Sounds just like my ds! I call him my drama king! He had a popcorn kernel stuck in his teeth before and rolled around on the floor claiming he was dying! He spent most of second grade in the nurses office for one ailment or another. He would fight going to school claiming he was sick. At bedtime he would start the whole "I am sick" routine because I had pointed out how he played all day and didn't want to go to school in the morning.

I began having him lay in bed afterschool if he claimed to be sick.
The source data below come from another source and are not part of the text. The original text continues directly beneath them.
Nicotinate and nicotinamide metabolism in Allofournierella massiliensis
Subsystem of 1650663.0 (lanl/friendlyNets), a genome-scale metabolic model of Allofournierella massiliensis. It holds 13 reactions and 8 genes.
The model file names no subsystems; reactions are grouped by the subsystem or pathway that their identifiers have in BiGG, VMH, KEGG or MetaCyc.

- Nicotinamide ribonucleotide + H2O <=> Nicotinate ribonucleotide + NH3 in the cytosol. Nicotinamide-D-ribonucleotide amidohydrolase (EC 3.5.1.42), encoded by WP_058963841.1.
- ATP + Nicotinate ribonucleotide <=> Deamido-NAD + PPi in the cytosol. ATP:nicotinamide-nucleotide adenylyltransferase (EC 2.7.7.1, 2.7.7.18), encoded by WP_058963224.1.
- ATP + NH3 + Deamido-NAD => NAD + PPi + AMP + 2 H+ in the cytosol. deamido-NAD+:ammonia ligase (AMP-forming) (EC 6.3.1.5, 6.3.5.1), encoded by WP_058964000.1.
- PPi + Nicotinate ribonucleotide <=> PRPP + Niacin in the cytosol. Nicotinate D-ribonucleotide:diphosphate phosphoribosyltransferase (EC 2.4.2.11), encoded by WP_187120491.1.
- H2O + ATP + PRPP + Niacin => ADP + Phosphate + PPi + H+ + Nicotinate ribonucleotide in the cytosol. nicotinic acid mononucleotide pyrophosphorylase (EC 2.4.2.11, 6.3.4.21), encoded by WP_187120491.1.
- H+ + PRPP + Quinolinate => CO2 + PPi + Nicotinate ribonucleotide in the cytosol. Nicotinate-nucleotide:pyrophosphate phosphoribosyltransferase (carboxylating) (EC 2.4.2.19), no gene assigned.
- Nicotinate D-ribonucleoside + Phosphate <=> H+ + Niacin + Ribose 1-phosphate in the cytosol. Nicotinate D-ribonucleoside:orthophosphate ribosyltransferase (EC 2.4.2.1), encoded by WP_058966038.1 or WP_058966669.1.
- N-Ribosylnicotinamide + Phosphate <=> H+ + Nicotinamide + Ribose 1-phosphate in the cytosol. N-Ribosylnicotinamide:orthophosphate ribosyltransferase (EC 2.4.2.1), encoded by WP_058966038.1 or WP_058966669.1.
- Nicotinamide + H2O => Niacin + NH3 in the cytosol. Nicotinamide amidohydrolase (EC 3.5.1.19, 3.5.1.4), encoded by ACESYO_RS00040 [WP_058967085.1].
- ATP + Nicotinamide ribonucleotide => NAD + PPi in the cytosol. ATP:nicotinamide-nucleotide adenylyltransferase (EC 2.7.7.1, 2.7.7.18), encoded by WP_058963224.1.
- ATP + NAD => NADP + ADP + H+ in the cytosol. ATP:NAD+ 2'-phosphotransferase (EC 2.7.1.23), encoded by WP_058962980.1.
- NAD + L-Aspartate => NADH + 2 H+ + Iminoaspartate in the cytosol. L-aspartate:NAD+ oxidoreductase (deaminating) (EC 1.4.1.21), no gene assigned.
- Iminoaspartate + Glycerone-phosphate => 2 H2O + Phosphate + Quinolinate in the cytosol. glycerone phosphate:iminosuccinate alkyltransferase (cyclizing) (EC 2.5.1.72), no gene assigned.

Last time I let him stay home for a stomach ache he was only fed dry toast, crackers, soup, and 7up (which he did love that part). When he heard dinner was ready and came downstairs I told him that the spaghetti I made (one of his faves) was not good for an upset stomach. He told me it was gone..but I told him that it was still too recent for anything but more bread and crackers. And I sent him back to bed.

If he stays home he is bedridden the whole day! No tv, or toys, or friends. Just lots of rest! Read books and lay in bed. Take baths. Even if he feels better he has to stay in bed and relax because after all he "was" too sick to go to school!!

And I always make sure to get all his homework the same day! So if he misses school he has a whole days worth of work to do that day so he is caught up for the next day.

Then it stops being so fun to be sick.

Maybe if their ailments require lots of rest and no fun even if they "feel better" shortly after they will think twice about being so "sick".

As far as the medication I go the natural route instead of giving them medicine for every ailment. Sore throat?? Drink some tea with honey. Stomach ache?? only bread and crackers and soup all day. Cough? eat a horrible tasting cough drop and drink lots of water. Pain in your legs? Take a LONG bath.

Tell them that obviously medicine is not working so your trying something new!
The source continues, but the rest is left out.